When taking a history, the examiner should always determine
by examination or ask the Central Pain patient whether the
pain under discussion is dysesthetic or not. If the pain is
not dysesthetic, hyperpathia will apply to it.
Hyperpathia is quite different from dysesthetic pain. It follows a gradient which is
the opposite of dysesthesia, a gradient which increases proximally on the body. This
gradient which increases where touch sensation is most retained and where dysesthesia is
least, and the fact that the pain is not bizarre but rather retains the ordinary
character, seems to suggest hyperpathia might merely be a failure of inhibition.
This is in contrast to dysesthesia, which is of wildly different
character from nociceptive pain, so different as to defy explanation.
Some have thought this suggests that dysesthesia is:
- A signal which does not have the modeling and integration an intact thalamus applies to
incoming pain signals;
- A chemical disorder in synaptic neurotransmission which garbles the pain signal
- Devor's "crossed afterdischarge" or a chemical spreading of injury (the
humoral ephapse or cross stimulation of neighboring pain neurons by the process of an
injured neuron leaking excitatory chemicals as it attempts to perform transmission)
reaching damaging levels as it ascends in the pain tracts. This third view is a little
more complicated to state, but is very attractive in view of the fact that evoked
dysesthetic burning requires peripheral stimulation.
There is known to be both a thalamic and a neuronal component to Central
Pain.
Scientists do not know which aspects are causative and which are consequential.

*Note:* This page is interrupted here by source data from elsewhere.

Gene list: layer 5 of OCx
Species: Mus musculus (genes given as human orthologs)
Database: Harmonizome dataset Allen Brain Atlas Adult Mouse Brain Tissue Gene Expression Profiles
Set type: tissue
Association: gene-tissue associations by differential expression of gene across tissues
Measurement: gene expression by in situ hybridization

High expression (255):
ALDOA, ZNF175, GPI, PPID, SNCB, ATP1A1, HMGCR, SLC14A2, IFITM5, SPAM1, TG, LAMC2, OR13A1, SCN1B, DNAH10, MYBL1, ASAP1, ADNP2, PPP1R3B, NUDT17, CCN1, STX1B, BHLHE40, HEATR3, FGF5,
FHIP1B, PIM3, TRIB1, DUSP3, PFKP, MED14, SMYD5, NPNT, IL23A, RAB11FIP4, ANG, FGF6, IGSF9B, DENND5B, RAB6B, VPS13A, IER5, CCAR2, R3HDM2, PKNOX2, LOC100129924, FRMD6, SLC28A1, C2orf80, CREBBP,
DHH, UBTD2, TBC1D30, PDLIM1, HKDC1, LYRM1, NAT2, ACYP1, KIF2C, GLT8D2, PRND, TET3, VTI1A, DLGAP1, STEEP1, BORCS6, POLR2H, SPATA2, ATRIP, GATD1, SYTL2, LINGO1, ARC, POLI, CDH12,
UNC13A, BTBD8, GPHB5, SLITRK1, FADD, DIRAS2, SKA1, PTK2, TOP2B, DCTN6, EGR3, ACOT9, SOX18, AKAP7, BMERB1, CD34, CAMP, CAPN13, LDHA, PLD1, DUSP6, HOXD12, PRCP, SLC39A8, IL17RA,
MTA1, OR2C1, NRN1, GALNT9, MSRB1, ZFP37, FOS, LDB2, SLC6A16, ZYG11A, SMPDL3B, PHF24, LPCAT4, CFAP251, CAMK2A, IGFN1, DHPS, DMRT2, ING2, BCL2L14, BOLL, MEF2D, MTERF2, DKK3, COX20,
GPR87, CDH19, MYLK3, PIGH, LHX9, TRIM32, PIP5K1C, NR4A1, PPM1H, OBP2B, INSM2, SMTNL1, OR4K2, H2BW2, BPIFB2, NOC4L, NSL1, IGFBP4, MYL4, DACH2, TRIM54, WDR83, EGR1, NR4A3, SUMO2,
PITX3, MAFF, PSD3, GLMN, FOSB, EGR2, CNTN3, TMEM44, PLEKHA4, DCLK1, VOPP1, MAPK10, OSBPL10, MIMS2, PER1, ETV5, BCL7A, PPME1, DLG1, POLG, LSM6, TBR1, LRATD2, ZNF334, ZBTB16,
RPSA, PDZRN3, SUN1, STRN4, ARL4D, ESF1, SLC60A1, TMEM151A, CYB5R2, KBTBD4, PFKM, GSC2, KLF15, PHF21B, POU5F2, POPDC2, DTWD1, FMR1, SAP30BP, BBLN, KLF9, RPE65, ARHGAP32, AP4S1, TMEM200A,
RFX2, ACVR1B, STARD8, YBX3, GRK6, KCNB1, EID2, ZNF606, ZDHHC16, MCL1, LOC102723903, TICAM2, SATB2, JSRP1, DCBLD2, MRPS17, SLC25A46, DPP10, PGM2L1, CSNK1G3, PSMG2, LY6E, CLEC18B, GABRG2, CLK3,
BRINP1, CORO1A, ENGASE, CHMP7, DHX16, GALNT7, DUSP14, PSMC3IP, LARP4B, UQCC4, C1R, CDKL5, SLC39A10, FEZF2, GALE, JCAD, BANP, CSRNP3, DNAJC28, NUDT16L1, ZNF426, SSTR4, CCKBR, MAP3K5, LRRC4C,
SATB1, LGALSL, TANC2, LIPG, DNAJB5

Low expression (371):
PIGV, SLC39A12, ABCG2, MBD5, GPN3, ZNF780A, FMO5, CDH17, LRCH1, DCBLD1, FAM217A, CIDEB, STEAP4, IRF1, TFAP2E, CCDC177, SGPP1, LOC730159, DNASE2, TMPRSS12, GPC4, ZDHHC12, NLRP9, DTNA, SNORC,
TMPRSS6, CDC42EP5, CDK1, CRABP1, MED8, PARVA, PDGFRL, PANX3, GBA1, NLRC5, APOOL, GLO1, RPL12, ATM, BMP2K, IFT52, GMDS, ANKRD65, CFAP206, TGFBR2, AIF1L, SLC6A4, TMPRSS11A, SLC16A4, TMUB1,
DOCK5, OR2T6, SLC25A24, GALM, TCN2, MYO1H, C11orf97, STAB1, TMEM176A, FBXO43, HAS1, ATP2C2, ZNF618, PLCH1, EDDM3B, TMEM207, MKRN1, GJB5, TBXAS1, MEIG1, ACADSB, ENOX2, CYP26A1, CLHC1, SLC5A11,
NEDD1, DGKA, WDR55, DLK1, MYLK, AHSG, MMP9, STK32A, SLC41A3, CR2, CYP2E1, RNF128, GPRC5A, LRRC8E, ELMO3, PTS, FCGRT, ZC2HC1C, CAPZA3, CATSPERB, GFAP, EPGN, SLC6A13, SPAG1, UPK1B,
CFAP418, MORC4, IZUMO1, TMEM186, OR4C3, COL4A4, NUF2, KCNK13, CLN3, CD74, ZNF502, ZBTB20, SERPING1, APOE, PRDM6, KCNJ13, LRRC1, CPSF4L, MS4A13, ENO4, KIF12, GHDC, WFDC5, POLR3E, RNF223,
ALS2, AXIN1, CD96, H1-8, HDC, HSD17B2, DDC, TXNIP, ANGPTL4, EN1, MIP, AXDND1, CCDC78, GLB1L3, ALDH16A1, DPY19L4, MAOB, TANC1, SLFNL1, SLC67A2, TSPAN4, GPX7, TBC1D4, SDC2, PLIN1,
VPS50, AKAP8, EPX, PRR5L, ARMC2, CMTM8, PCBP3, NUP210L, SMIM8, SLC67A1, DIPK1C, COL11A1, DBI, GSDME, HAND1, KRT28, TMCC3, ADH1C, IRGM, CST3, OR52J3, COLEC12, SEMA3D, COMTD1, NUBPL,
P2RY1, PGM1, GUCY2F, UGT2B17, CDKN2A, LARP7, SDC4, TMEM35A, ANKFN1, HDAC10, MBTD1, RAB34, AMDHD2, KCTD9, PLA2G4A, TAP1, HLA-DQA1, SVOPL, FOXA1, ERCC6L, BLTP2, MRPS5, RYR3, AQP4, CCRL2,
CDKAL1, OMP, OR4C45, SIGLEC1, SRPRA, ITIH5, OVCA2, PAK2, COL5A2, AQP1, GCNT3, MZT2A, MBOAT1, EMC9, TAS2R60, DCTD, MYH7, RWDD2B, ABCC6, SCGB3A2, WFDC8, GPR65, CCNA1, TMX1, TCTA,
METTL21A, PRLR, VEGFD, AIMP2, C20orf96, ACTN2, ABRACL, CRABP2, ARHGAP22, CEP192, ETAA1, SLC26A5, MMUT, SNX20, AGPAT3, IL13RA2, ANKRD2, ENTPD8, ELOF1, MEP1B, CD300LG, ALDH1L2, RPP21, SCAPER, CEP120,
PKD2L2, TLR2, EXO5, FXYD3, ART4, ARL14, ATG4A, AIF1, HEPHL1, EXOSC3, GMPS, UNC13D, SLC25A32, ACAA2, RFTN1, USP54, HOOK3, SNX22, PTRHD1, CREB3L2, MIMS1, PTTG1IP, FLT1, KLF11, AXL,
VIT, AVPR2, CCT2, CASKIN2, NDUFAF1, TAPBPL, SERPINA3, IL1B, REC8, RFK, AVIL, CASS4, HOXD10, FGB, MEPCE, SLC6A12, PAG1, QKI, SLC33A1, LILRB3, LRMDA, RPS13, TFF3, SLC5A3, REPS1,
TEX35, SREBF1, NECAB2, KCNG2, PFN4, PAX9, NGDN, FBXL21P, CISD2, KRT26, FOXA3, TGFB2, MDC1, FIGN, ADCY5, IGF2, GJB1, SLC2A9, COL9A1, ENTPD2, TACR3, TRAPPC5, COPA, ABCD4, ITPK1,
SLC22A8, D2HGDH, GPR137, TAS2R42, POLR2B, SERPIND1, DAAM1, DIS3L, NRG4, PLD2, TMEM101, OSR2, SPP1, TYW5, CMTM7, CD69, RAF1, SELENOV, EFS, SPARC, MS4A3, LEF1, AMPD3, LHFPL3, WNT4,
CFD, AHCY, SEC31B, SLC6A14, BBS2, MYOZ1, ECH1, MRPS22, ATF3, SELENOP, SLC23A3, GBP2, NUDT21, PAQR6, AMBN, GTF2H2, FBXL4, CLPTM1, MAGT1, PDE6H, CDH5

In hyperpathia, we encounter another type of delay in Central Pain, which is known as
"delay with overshoot". This term has been used for many years to describe a
functional, but not necessarily anatomical, injury to the spinothalamic tracts. It
involved some unproven suppositions about the anatomical seat of hyperpathia, and so
continues now as merely a clinical term to describe the lowered threshold for pain, which
then breaks through suddenly into overwhelming pain, when stimulus reaches the pain
threshold.
"Delay with overshoot" is not a delay of time,
but rather an elevated threshold for pain. This means that
a noxious stimulus will not be detected as soon as in people
without Central Pain, but when the patient reach the pain
threshold, the pain overshoots wildly and an overblown response
is noted. Although the overshoot phenomenon is easy to demonstrate
with pin prick, it is almost impossible to grade pressure
with a sharp pin gradually enough to demonstrate the delay
portion of "delay with overshoot." Von Frey hairs
will invariably demonstrate some sensory deficit, often subclinical,
(and therefore missed by conventional testing) in the areas
of most intense burning. Patients also report a "windup-like"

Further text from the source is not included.